Dataset records:
Fatty acid elongation in Salmonella enterica subsp. enterica serovar Typhimurium str. LT2
Subsystem of Salmonella_typhimurium_LT2_SEED_model (yw595/SEED), a genome-scale metabolic model of Salmonella enterica subsp. enterica serovar Typhimurium str. LT2. It holds 18 reactions and 5 genes.
The model file names no subsystems; reactions are grouped by the subsystem or pathway that their identifiers have in BiGG, VMH, KEGG or MetaCyc.

reaction | equation | compartment | EC | gene rule | PMID
Hexanoyl-CoA:acetyl-CoA C-acyltransferase | Acetyl-CoA + Hexanoyl-CoA <=> CoA + 3-Oxooctanoyl-CoA | cytosol | 2.3.1.16 | (peg.2312) or (peg.3841) | -
(S)-Hydroxyoctanoyl-CoA:NAD+ oxidoreductase | NAD + (S)-Hydroxyoctanoyl-CoA <=> NADH + H+ + 3-Oxooctanoyl-CoA | cytosol | 1.1.1.35 | (peg.2311) or (peg.3842) | -
(S)-3-Hydroxytetradecanoyl-CoA hydro-lyase | (S)-3-Hydroxytetradecanoyl-CoA <=> H2O + (2E)-Tetradecenoyl-CoA | cytosol | 4.2.1.17 | (peg.2311) or (peg.3842) | -
(S)-3-Hydroxyhexadecanoyl-CoA:NAD+ oxidoreductase | NAD + (S)-3-Hydroxyhexadecanoyl-CoA <=> NADH + H+ + 3-Oxopalmitoyl-CoA | cytosol | 1.1.1.35 | (peg.2311) or (peg.3842) | -
myristoyl-CoA:acetylCoA C-myristoyltransferase | Acetyl-CoA + Myristoyl-CoA <=> CoA + 3-Oxopalmitoyl-CoA | cytosol | 2.3.1.16 | (peg.2312) or (peg.3841) | -
Lauroyl-CoA:acetyl-CoA C-acyltransferase | Acetyl-CoA + Lauroyl-CoA <=> CoA + 3-Oxotetradecanoyl-CoA | cytosol | 2.3.1.16 | (peg.2312) or (peg.3841) | -
(S)-3-Hydroxytetradecanoyl-CoA:NAD+ oxidoreductase | NAD + (S)-3-Hydroxytetradecanoyl-CoA <=> NADH + H+ + 3-Oxotetradecanoyl-CoA | cytosol | 1.1.1.35 | (peg.2311) or (peg.3842) | -
(S)-3-Hydroxydodecanoyl-CoA:NAD+ oxidoreductase | NAD + (S)-3-Hydroxydodecanoyl-CoA <=> NADH + H+ + 3-Oxododecanoyl-CoA | cytosol | 1.1.1.35 | (peg.2311) or (peg.3842) | -
Decanoyl-CoA:acetyl-CoA C-acyltransferase | Acetyl-CoA + Decanoyl-CoA <=> CoA + 3-Oxododecanoyl-CoA | cytosol | 2.3.1.16 | (peg.2312) or (peg.3841) | -
(S)-Hydroxydecanoyl-CoA:NAD+ oxidoreductase | NAD + (S)-Hydroxydecanoyl-CoA <=> NADH + H+ + 3-Oxodecanoyl-CoA | cytosol | 1.1.1.35 | (peg.2311) or (peg.3842) | -
Octanoyl-CoA:acetyl-CoA C-acyltransferase | Acetyl-CoA + Octanoyl-CoA <=> CoA + 3-Oxodecanoyl-CoA | cytosol | 2.3.1.16 | (peg.2312) or (peg.3841) | -
(S)-Hydroxyhexanoyl-CoA hydro-lyase | (S)-Hydroxyhexanoyl-CoA <=> H2O + (2E)-Hexenoyl-CoA | cytosol | 4.2.1.17 | (peg.2311) or (peg.3842) | -
(S)-Hydroxydecanoyl-CoA hydro-lyase | (S)-Hydroxydecanoyl-CoA <=> H2O + (2E)-Decenoyl-CoA | cytosol | 4.2.1.17 | (peg.2311) or (peg.3842) | -
Acetyl-CoA:acetyl-CoA C-acetyltransferase | Acetyl-CoA + Butyryl-CoA <=> CoA + 3-Oxohexanoyl-CoA | cytosol | 2.3.1.9 | (peg.2913) or (peg.2312) or (peg.3841) or (peg.2312) or (peg.3841) | -
(S)-Hydroxyhexanoyl-CoA:NAD+ oxidoreductase | NAD + (S)-Hydroxyhexanoyl-CoA <=> NADH + H+ + 3-Oxohexanoyl-CoA | cytosol | 1.1.1.35 | (peg.2311) or (peg.3842) | -
(S)-3-Hydroxyhexadecanoyl-CoA hydro-lyase | (S)-3-Hydroxyhexadecanoyl-CoA <=> H2O + (2E)-Hexadecenoyl-CoA | cytosol | 4.2.1.17 | (peg.2311) or (peg.3842) | -
(S)-3-Hydroxydodecanoyl-CoA hydro-lyase | (S)-3-Hydroxydodecanoyl-CoA <=> H2O + (2E)-Dodecenoyl-CoA | cytosol | 4.2.1.17 | (peg.2311) or (peg.3842) | -
(S)-Hydroxyoctanoyl-CoA hydro-lyase | (S)-Hydroxyoctanoyl-CoA <=> H2O + (2E)-Octenoyl-CoA | cytosol | 4.2.1.17 | (peg.2311) or (peg.3842) | -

§ **PROBLEM REQUIREMENTS**
Between the first line of the entries above and the line with "(S)-Hydroxyoctanoyl-CoA:NAD+ oxidoreductase |", both included, copy every line exactly and nothing outside that range.

§ **WRITTEN REPLY**
Fatty acid elongation in Salmonella enterica subsp. enterica serovar Typhimurium str. LT2
Subsystem of Salmonella_typhimurium_LT2_SEED_model (yw595/SEED), a genome-scale metabolic model of Salmonella enterica subsp. enterica serovar Typhimurium str. LT2. It holds 18 reactions and 5 genes.
The model file names no subsystems; reactions are grouped by the subsystem or pathway that their identifiers have in BiGG, VMH, KEGG or MetaCyc.

reaction | equation | compartment | EC | gene rule | PMID
Hexanoyl-CoA:acetyl-CoA C-acyltransferase | Acetyl-CoA + Hexanoyl-CoA <=> CoA + 3-Oxooctanoyl-CoA | cytosol | 2.3.1.16 | (peg.2312) or (peg.3841) | -
(S)-Hydroxyoctanoyl-CoA:NAD+ oxidoreductase | NAD + (S)-Hydroxyoctanoyl-CoA <=> NADH + H+ + 3-Oxooctanoyl-CoA | cytosol | 1.1.1.35 | (peg.2311) or (peg.3842) | -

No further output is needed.